Before we continue to specific supply chain issues, it should be noted that the relative calm in global – and even Chinese – markets does not indicate that the coronavirus’ economic impact will be benign. Massive easing from central banks, particularly the U.S. Federal Reserve and the People’s Bank of China (PBoC), has injected hundreds of billions of dollars of liquidity into global stock markets in the preceding months. As quarantine measures escalated in China and markets were poised to open after the New Year holiday, the PBoC again flooded the equivalent of $240 billion in yuan into the financial system to offset a massive plunge in Chinese markets. Markets are not calm, then, so much as they are sedated, continuing a general theme of divergence from the underlying health of the global economy. 

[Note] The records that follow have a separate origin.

One subsystem of AGORA 1.03 Enterococcus sp. 7L76, a genome-scale metabolic model of Enterococcus sp. 7L76: 6 reactions and 7 genes.

1. L-arabinitol:NADP oxidoreductase
   L-arabinitol + Nicotinamide adenine dinucleotide phosphate <=> L-arabinose + proton + Nicotinamide adenine dinucleotide phosphate - reduced  (cytosol)
   Genes: 657310.3.peg.1725

2. D-mannonate hydrolyase, EC 4.2.1.8
   D-Mannonate => 2-Dehydro-3-deoxy-D-gluconate + Water  (cytosol)
   Genes: 657310.3.peg.2116

3. 2-dehydro-3-deoxygluconokinase, EC 2.7.1.178, 2.7.1.45
   2-Dehydro-3-deoxy-D-gluconate + ATP => 2-Dehydro-3-deoxy-D-gluconate 6-phosphate + ADP + proton  (cytosol)
   Genes: 657310.3.peg.1805

4. L-ribulose-5-phosphate 3-epimerase
   L-Ribulose 5-phosphate <=> L-Xylulose 5-phosphate  (cytosol)
   Genes: 657310.3.peg.2101 or 657310.3.peg.2780

5. L-ribulose-phosphate 4-epimerase, EC 5.1.3.4
   L-Ribulose 5-phosphate <=> D-xylulose 5-phosphate(2-)  (cytosol)
   Genes: 657310.3.peg.2364

6. Rhamnulokinase
   ATP + L-xylulose <=> ADP + proton + L-Xylulose 1-phosphate  (cytosol)
   Genes: 657310.3.peg.1793

Subsystem: Pentose and glucuronate interconversions
19. Thymidine phosphorylase, EC 2.4.2.2, 2.4.2.4
   Phosphate + Thymidine ⇌ 2-Deoxy-D-ribose 1-phosphate + Thymine  (cytosol)
   Genes: LF_bin_27_GM000993

20. Guanine phosphoribosyltransferase, EC 2.4.2.22, 2.4.2.7, 2.4.2.8
   Guanine + 5-Phospho-alpha-D-ribose 1-diphosphate → GMP + Diphosphate  (cytosol)
   Genes: LF_bin_27_GM001583

21. Guanylate kinase (GMP:ATP), EC 2.7.4.8
   ATP + GMP ⇌ ADP + GDP  (cytosol)
   Genes: LF_bin_27_GM000609

22. 5'-nucleotidase (GMP), EC 3.1.3.5
   GMP + H2O → Guanosine + Phosphate  (cytosol)
   Genes: LF_bin_27_GM001683 or LF_bin_27_GM001822 or LF_bin_27_GM001968

23. Purine-nucleoside phosphorylase (Guanosine), EC 2.4.2.1, 2.4.2.15
   Guanosine + Phosphate ⇌ Guanine + Alpha-D-Ribose 1-phosphate  (cytosol)
   Genes: LF_bin_27_GM001256 or LF_bin_27_GM001492

24. Purine-nucleoside phosphorylase (Adenosine), EC 2.4.2.1
   Adenosine + Phosphate ⇌ Adenine + Alpha-D-Ribose 1-phosphate  (cytosol)
   Genes: LF_bin_27_GM001256 or LF_bin_27_GM001492 or LF_bin_27_GM002014

25. Adenine deaminase, EC 3.5.4.2
   Adenine + H2O + H+ → Hypoxanthine + Ammonium  (cytosol)
   Genes: LF_bin_27_GM000343

26. Hypoxanthine dehydrogenase, EC 1.17.1.4
   H2O + Hypoxanthine + NAD+ → H+ + NADH + Xanthine  (cytosol)
   Genes: LF_bin_27_GM000124 or (LF_bin_27_GM000124 and LF_bin_27_GM000125)

27. Xanthine phosphoribosyltransferase, EC 2.4.2.22, 2.4.2.8
   5-Phospho-alpha-D-ribose 1-diphosphate + Xanthine → Diphosphate + Xanthosine 5'-phosphate  (cytosol)
   Genes: LF_bin_27_GM000531 or LF_bin_27_GM001317

28. 5'-nucleotidase (XMP), EC 3.1.3.5
   H2O + Xanthosine 5'-phosphate → Phosphate + Xanthosine  (cytosol)
   Genes: LF_bin_27_GM001683 or LF_bin_27_GM001822 or LF_bin_27_GM001968

29. Xanthosine hydrolase, EC 3.2.2.1
   H2O + Xanthosine → D-Ribose + Xanthine  (cytosol)

30. Hypoxanthine phosphoribosyltransferase (Hypoxanthine), EC 2.4.2.8
   Hypoxanthine + 5-Phospho-alpha-D-ribose 1-diphosphate → IMP + Diphosphate  (cytosol)
   Genes: LF_bin_27_GM000531

31. 5'-nucleotidase (IMP), EC 3.1.3.5, 3.1.3.99
   H2O + IMP → Inosine + Phosphate  (cytosol)
   Genes: LF_bin_27_GM001683 or LF_bin_27_GM001968

32. Purine-nucleoside phosphorylase (Inosine), EC 2.4.2.1, 2.4.2.15
   Inosine + Phosphate ⇌ Hypoxanthine + Alpha-D-Ribose 1-phosphate  (cytosol)
   Genes: LF_bin_27_GM001256 or LF_bin_27_GM001492

33. Pyrimidine-nucleoside phosphorylase (uracil), EC 2.4.2.2, 2.4.2.3
   Phosphate + Uridine ⇌ Alpha-D-Ribose 1-phosphate + Uracil  (cytosol)
   Genes: LF_bin_27_GM000439 or LF_bin_27_GM000993 or LF_bin_27_GM001212

34. Uracil phosphoribosyltransferase, EC 2.4.2.9
   5-Phospho-alpha-D-ribose 1-diphosphate + Uracil → Diphosphate + UMP  (cytosol)
   Genes: LF_bin_27_GM000484

35. 5'-nucleotidase (UMP), EC 3.1.3.5
   H2O + UMP → Phosphate + Uridine  (cytosol)
   Genes: LF_bin_27_GM001097 or LF_bin_27_GM001683 or LF_bin_27_GM001822 or LF_bin_27_GM001968

36. Uridine kinase  ATPUridine, EC 2.7.1.213, 2.7.1.48
   ATP + Uridine → ADP + H+ + UMP  (cytosol)
   Genes: LF_bin_27_GM001231 or LF_bin_27_GM001687
Biosynthesis of vancomycin group antibiotics in Sphingobium japonicum (strain NBRC 101211 / UT26S)
Subsystem of Path2Models BMID000000140570, a genome-scale metabolic model of Sphingobium japonicum (strain NBRC 101211 / UT26S). It holds 1 reaction and 3 genes.
The model assigns no subsystems; reactions are grouped by the KEGG pathway of their KEGG reaction. Arrows are two-way because the pipeline did not curate directions.

reaction | equation | compartment | EC | gene rule | PMID
MNXR5009_i: dTDPglucose 4,6-hydro-lyase | H2O + dTDP-4-dehydro-6-deoxy-alpha-D-glucose ⇌ dTDP-alpha-D-glucose | intracellular | 4.2.1.46 | SJA_C1_11210 or MetaCyc_GHEL_1133_MONOMER or MetaCyc_GHEL_1138_MONOMER | -
## Reductive pentose phosphate cycle (Calvin cycle) (module M00165, partly present)
(1) CO2 + D-Ribulose 1,5-bisphosphate <=> 3-Phospho-D-glycerate. D-Ribulose 1,5-bisphosphate + CO2 + H2O <=> 2 3-Phospho-D-glycerate (R00024, EC 4.1.1.39). Catalysed by ribulose-bisphosphate carboxylase large chain: cbbL_1 (THMIRHAM_02990), cbbM (THMIRHAM_03020), cbbL_2 (THMIRHAM_21650); ribulose-bisphosphate carboxylase small chain: rbcS_1 (THMIRHAM_02980), rbcS_2 (THMIRHAM_21640).
(2) 3-Phospho-D-glycerate <=> 3-Phospho-D-glyceroyl phosphate. ATP + 3-Phospho-D-glycerate <=> ADP + 3-Phospho-D-glyceroyl phosphate (R01512, EC 2.7.2.3). Catalysed by phosphoglycerate kinase: pgk (THMIRHAM_02880).
(3) 3-Phospho-D-glyceroyl phosphate <=> D-Glyceraldehyde 3-phosphate. D-Glyceraldehyde 3-phosphate + Orthophosphate + NAD+ <=> 3-Phospho-D-glyceroyl phosphate + NADH + H+ (R01061, EC 1.2.1.12). Catalysed by glyceraldehyde 3-phosphate dehydrogenase (phosphorylating): THMIRHAM_02870.
(4) D-Glyceraldehyde 3-phosphate <=> Glycerone phosphate (R01015, EC 5.3.1.1). Catalysed by triosephosphate isomerase (TIM): tpiA (THMIRHAM_15040).
(5) D-Glyceraldehyde 3-phosphate + Glycerone phosphate <=> D-Fructose 1,6-bisphosphate. D-Fructose 1,6-bisphosphate <=> Glycerone phosphate + D-Glyceraldehyde 3-phosphate (R01068, EC 4.1.2.13). Catalysed by fructose-bisphosphate aldolase, class II: fba (THMIRHAM_02900).
(6) D-Fructose 1,6-bisphosphate <=> D-Fructose 6-phosphate. D-Fructose 1,6-bisphosphate + H2O <=> D-Fructose 6-phosphate + Orthophosphate (R00762, EC 3.1.3.11). Catalysed by fructose-1,6-bisphosphatase I: fbp (THMIRHAM_07260).
(7) D-Fructose 6-phosphate + D-Glyceraldehyde 3-phosphate <=> D-Erythrose 4-phosphate + D-Xylulose 5-phosphate (R01067, EC 2.2.1.1). Catalysed by transketolase: tkt1 (THMIRHAM_02860).
(8) D-Erythrose 4-phosphate + Glycerone phosphate <=> Sedoheptulose 1,7-bisphosphate. Sedoheptulose 1,7-bisphosphate <=> Glycerone phosphate + D-Erythrose 4-phosphate (R01829, EC 4.1.2.13). Catalysed by fructose-bisphosphate aldolase, class II: fba.
(9) From the product of step 7: D-Erythrose 4-phosphate + D-Fructose 6-phosphate <=> Sedoheptulose 7-phosphate + D-Glyceraldehyde 3-phosphate. Reaction R08575. No gene of this genome is placed on this step.
(10) From the product of step 8: Sedoheptulose 1,7-bisphosphate <=> Sedoheptulose 7-phosphate. Reaction R01845. No gene of this genome is placed on this step.
(11) Sedoheptulose 7-phosphate + D-Glyceraldehyde 3-phosphate <=> D-Ribose 5-phosphate + D-Xylulose 5-phosphate (R01641, EC 2.2.1.1). Catalysed by transketolase: tkt1.
(12) D-Ribose 5-phosphate <=> D-Ribulose 5-phosphate (R01056, EC 5.3.1.6). Catalysed by ribose 5-phosphate isomerase A: rpiA (THMIRHAM_14690).
(13) From the product of step 11: D-Xylulose 5-phosphate <=> D-Ribulose 5-phosphate. D-Ribulose 5-phosphate <=> D-Xylulose 5-phosphate (R01529, EC 5.1.3.1). Catalysed by ribulose-phosphate 3-epimerase: rpe (THMIRHAM_03170).
(14) D-Ribulose 5-phosphate <=> D-Ribulose 1,5-bisphosphate. ATP + D-Ribulose 5-phosphate <=> ADP + D-Ribulose 1,5-bisphosphate (R01523, EC 2.7.1.19). Catalysed by phosphoribulokinase: prk (THMIRHAM_00070).

## Pentose phosphate pathway (Pentose phosphate cycle) (module M00004, partly present)
(1) beta-D-Glucose 6-phosphate <=> D-Glucono-1,5-lactone 6-phosphate. beta-D-Glucose 6-phosphate + NADP+ <=> D-Glucono-1,5-lactone 6-phosphate + NADPH + H+ (R02736, EC 1.1.1.363, 1.1.1.49). Catalysed by glucose-6-phosphate 1-dehydrogenase: zwf (THMIRHAM_21780). Alternatively: beta-D-Glucose 6-phosphate + NAD+ <=> D-Glucono-1,5-lactone 6-phosphate + NADH + H+ (R10907, EC 1.1.1.363). Catalysed by glucose-6-phosphate 1-dehydrogenase: zwf.
(2) D-Glucono-1,5-lactone 6-phosphate <=> 6-Phospho-D-gluconate. Reaction R02035. No gene of this genome is placed on this step.
(3) 6-Phospho-D-gluconate <=> D-Ribulose 5-phosphate. 6-Phospho-D-gluconate + NADP+ <=> D-Ribulose 5-phosphate + CO2 + NADPH + H+ (R01528, EC 1.1.1.44). Catalysed by 6-phosphogluconate dehydrogenase: THMIRHAM_21790. Alternatively: 6-Phospho-D-gluconate + NAD+ <=> D-Ribulose 5-phosphate + CO2 + NADH + H+ (R10221, EC 1.1.1.343). Catalysed by 6-phosphogluconate dehydrogenase: THMIRHAM_21790.
(4) D-Ribulose 5-phosphate <=> D-Xylulose 5-phosphate. Reaction R01529 (rpe), as in step 13 of module M00165.
(5) From the product of step 3: D-Ribulose 5-phosphate <=> D-Ribose 5-phosphate. Reaction R01056 (rpiA), as in step 12 of module M00165.
(6) D-Ribose 5-phosphate + D-Xylulose 5-phosphate <=> Sedoheptulose 7-phosphate + D-Glyceraldehyde 3-phosphate. Reaction R01641 (tkt1), as in step 11 of module M00165.
(7) Sedoheptulose 7-phosphate + D-Glyceraldehyde 3-phosphate <=> D-Erythrose 4-phosphate + D-Fructose 6-phosphate. Reaction R08575. No gene of this genome is placed on this step.
(8) D-Erythrose 4-phosphate + D-Xylulose 5-phosphate <=> D-Fructose 6-phosphate + D-Glyceraldehyde 3-phosphate. Reaction R01067 (tkt1), as in step 7 of module M00165.
(9) D-Fructose 6-phosphate <=> alpha-D-Glucose 6-phosphate. alpha-D-Glucose 6-phosphate <=> D-Fructose 6-phosphate (R13199, EC 5.3.1.9). Catalysed by glucose-6-phosphate isomerase: pgi (THMIRHAM_05070).
(10) alpha-D-Glucose 6-phosphate <=> beta-D-Glucose 6-phosphate (R02739, EC 5.1.3.15, 5.3.1.9). Catalysed by glucose-6-phosphate 1-epimerase: THMIRHAM_21970; glucose-6-phosphate isomerase: pgi.

## Reductive citrate cycle (Arnon-Buchanan cycle) (module M00173, partly present)
(1) Acetyl-CoA <=> Pyruvate. Reaction R01196 or R10866. No gene of this genome is placed on this step.
(2) Pyruvate <=> Phosphoenolpyruvate. ATP + Pyruvate + H2O <=> AMP + Phosphoenolpyruvate + Orthophosphate (R00199, EC 2.7.9.2). Catalysed by pyruvate, water dikinase: ppsA (THMIRHAM_16720).
(3) Phosphoenolpyruvate <=> Oxaloacetate. Orthophosphate + Oxaloacetate <=> H2O + Phosphoenolpyruvate + CO2 (R00345, EC 4.1.1.31). Catalysed by phosphoenolpyruvate carboxylase: ppc (THMIRHAM_07240).
(4) Oxaloacetate <=> (S)-Malate. Reaction R00342. No gene of this genome is placed on this step.
(5) (S)-Malate <=> Fumarate. (S)-Malate <=> Fumarate + H2O (R01082, EC 4.2.1.2). Catalysed by fumarate hydratase, class II: fumC-2 (THMIRHAM_09220).
(6) Fumarate <=> Succinate. Quinone + Succinate <=> Hydroquinone + Fumarate (R02164, EC 1.3.5.1). Catalysed by succinate dehydrogenase flavoprotein subunit: sdhA (THMIRHAM_10550); succinate dehydrogenase iron-sulfur subunit: sdhB (THMIRHAM_10540).
(7) Succinate <=> Succinyl-CoA. ATP + Succinate + CoA <=> ADP + Orthophosphate + Succinyl-CoA (R00405, EC 6.2.1.5). Catalysed by succinyl-CoA synthetase alpha subunit: sucD (THMIRHAM_13340); succinyl-CoA synthetase beta subunit: sucC (THMIRHAM_13350).
(8) Succinyl-CoA <=> 2-Oxoglutarate. Reaction R01197. No gene of this genome is placed on this step.
(9) 2-Oxoglutarate <=> Isocitrate. Isocitrate + NADP+ <=> 2-Oxoglutarate + CO2 + NADPH + H+ (R00267, EC 1.1.1.42). Catalysed by isocitrate dehydrogenase: icd (THMIRHAM_10270).
(10) Isocitrate <=> cis-Aconitate. Isocitrate <=> cis-Aconitate + H2O (R01900, EC 4.2.1.3). Catalysed by aconitate hydratase 2 / 2-methylisocitrate dehydratase: acnB (THMIRHAM_10820).
(11) cis-Aconitate <=> Citrate. Citrate <=> cis-Aconitate + H2O (R01325, EC 4.2.1.3). Catalysed by aconitate hydratase 2 / 2-methylisocitrate dehydratase: acnB.
(12) Citrate <=> (3S)-Citryl-CoA. Reaction R01322. No gene of this genome is placed on this step.
(13) (3S)-Citryl-CoA <=> Oxaloacetate + Acetyl-CoA. Reaction R00354. No gene of this genome is placed on this step.

## Further reactions
Acetyl-CoA <=> Malonyl-CoA. ATP + Acetyl-CoA + HCO3- <=> ADP + Orthophosphate + Malonyl-CoA (R00742, EC 6.4.1.2). Catalysed by acetyl-CoA carboxylase, biotin carboxylase subunit: THMIRHAM_17760; acetyl-CoA carboxylase carboxyl transferase subunit alpha: accA (THMIRHAM_12050); acetyl-CoA carboxylase carboxyl transferase subunit beta: accD (THMIRHAM_15140); acetyl-CoA carboxylase biotin carboxyl carrier protein: accB (THMIRHAM_17750).
4-Hydroxy-2-oxopentanoate <=> Pyruvate + Acetaldehyde. Acetaldehyde + Pyruvate <=> 4-Hydroxy-2-oxopentanoate (R00750, EC 4.1.3.39). Catalysed by 4-hydroxy 2-oxovalerate aldolase: THMIRHAM_17290.
Oxaloacetate + Acetyl-CoA <=> Citrate. Citrate + CoA <=> Acetyl-CoA + H2O + Oxaloacetate (R00351, EC 2.3.3.1, 2.3.3.5). Catalysed by citrate synthase: THMIRHAM_04120.
Isocitrate <=> Oxalosuccinate. Isocitrate + NADP+ <=> Oxalosuccinate + NADPH + H+ (R01899, EC 1.1.1.42). Catalysed by isocitrate dehydrogenase: icd.
Oxalosuccinate <=> 2-Oxoglutarate. Oxalosuccinate <=> 2-Oxoglutarate + CO2 (R00268, EC 1.1.1.42). Catalysed by isocitrate dehydrogenase: icd.
2-Oxoglutarate <=> L-Glutamate. L-Glutamate + NADP+ + H2O <=> 2-Oxoglutarate + Ammonia + NADPH + H+ (R00248, EC 1.4.1.13, 1.4.1.4). Catalysed by glutamate dehydrogenase (NADP+): THMIRHAM_08660; glutamate synthase (NADPH) large chain: gltB (THMIRHAM_20200); glutamate synthase (NADPH) small chain: gltD (THMIRHAM_20210).
5-Oxopentanoate <=> Glutarate. 5-Oxopentanoate + NAD+ + H2O <=> Glutarate + NADH + H+ (R02401, EC 1.2.1.20). Catalysed by succinate-semialdehyde dehydrogenase / glutarate-semialdehyde dehydrogenase: THMIRHAM_19460.
Glycine <=> L-Serine. 5,10-Methylenetetrahydrofolate + Glycine + H2O <=> Tetrahydrofolate + L-Serine (R00945, EC 2.1.2.1). Catalysed by glycine hydroxymethyltransferase: glyA1 (THMIRHAM_14060).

China accounted for over a third of the world’s manufacturing output in 2019. At a more granular level, China produced almost 30% of the world’s exports of computers, electronics, and electrical equipment; 40% of its textile exports; and around 20% of exports of furniture, rubber, and plastics. Companies that have relocated assembly for products like smartphones, including Samsung and Google, still rely on components manufactured in China. As some logistics managers have observed, even many non-Chinese alternative producers of particular components depend on other parts that are themselves produced in the affected regions of China. The spread of just-in-time logistics systems may also compound the effects of the shutdown. If Foxconn plants do not reopen at sufficient capacity, for instance, Apple may be forced to delay the launch of its new iPhone. If disruptions persist beyond a few weeks, major retailers could face serious restocking issues within two to three months. Downstream delays for retailers and consumers would be matched by a blow to upstream demand for components and basic materials if factory orders slump. And this does not even account for the fact that China is not only a major producer of goods, but also the largest source of global growth in many consumer markets. 

It is obvious that continued shutdowns due to the coronavirus could significantly disrupt global supply chains, leading to wider economic pain. It is difficult to predict whether China’s cautious reopening of closed firms will prove wise or lead ultimately to a longer and more disruptive outbreak. In the international context, the failure to contain the spread of the virus would almost certainly lead to additional restrictions on the movement of goods and people, providing a further headwind to global trade. Caution is therefore certainly in order, as the human toll of the outbreak could be compounded by economic dislocation lasting several months. International cooperation is absolutely necessary if we are to weather this new threat to human life and the global systems upon which we all depend.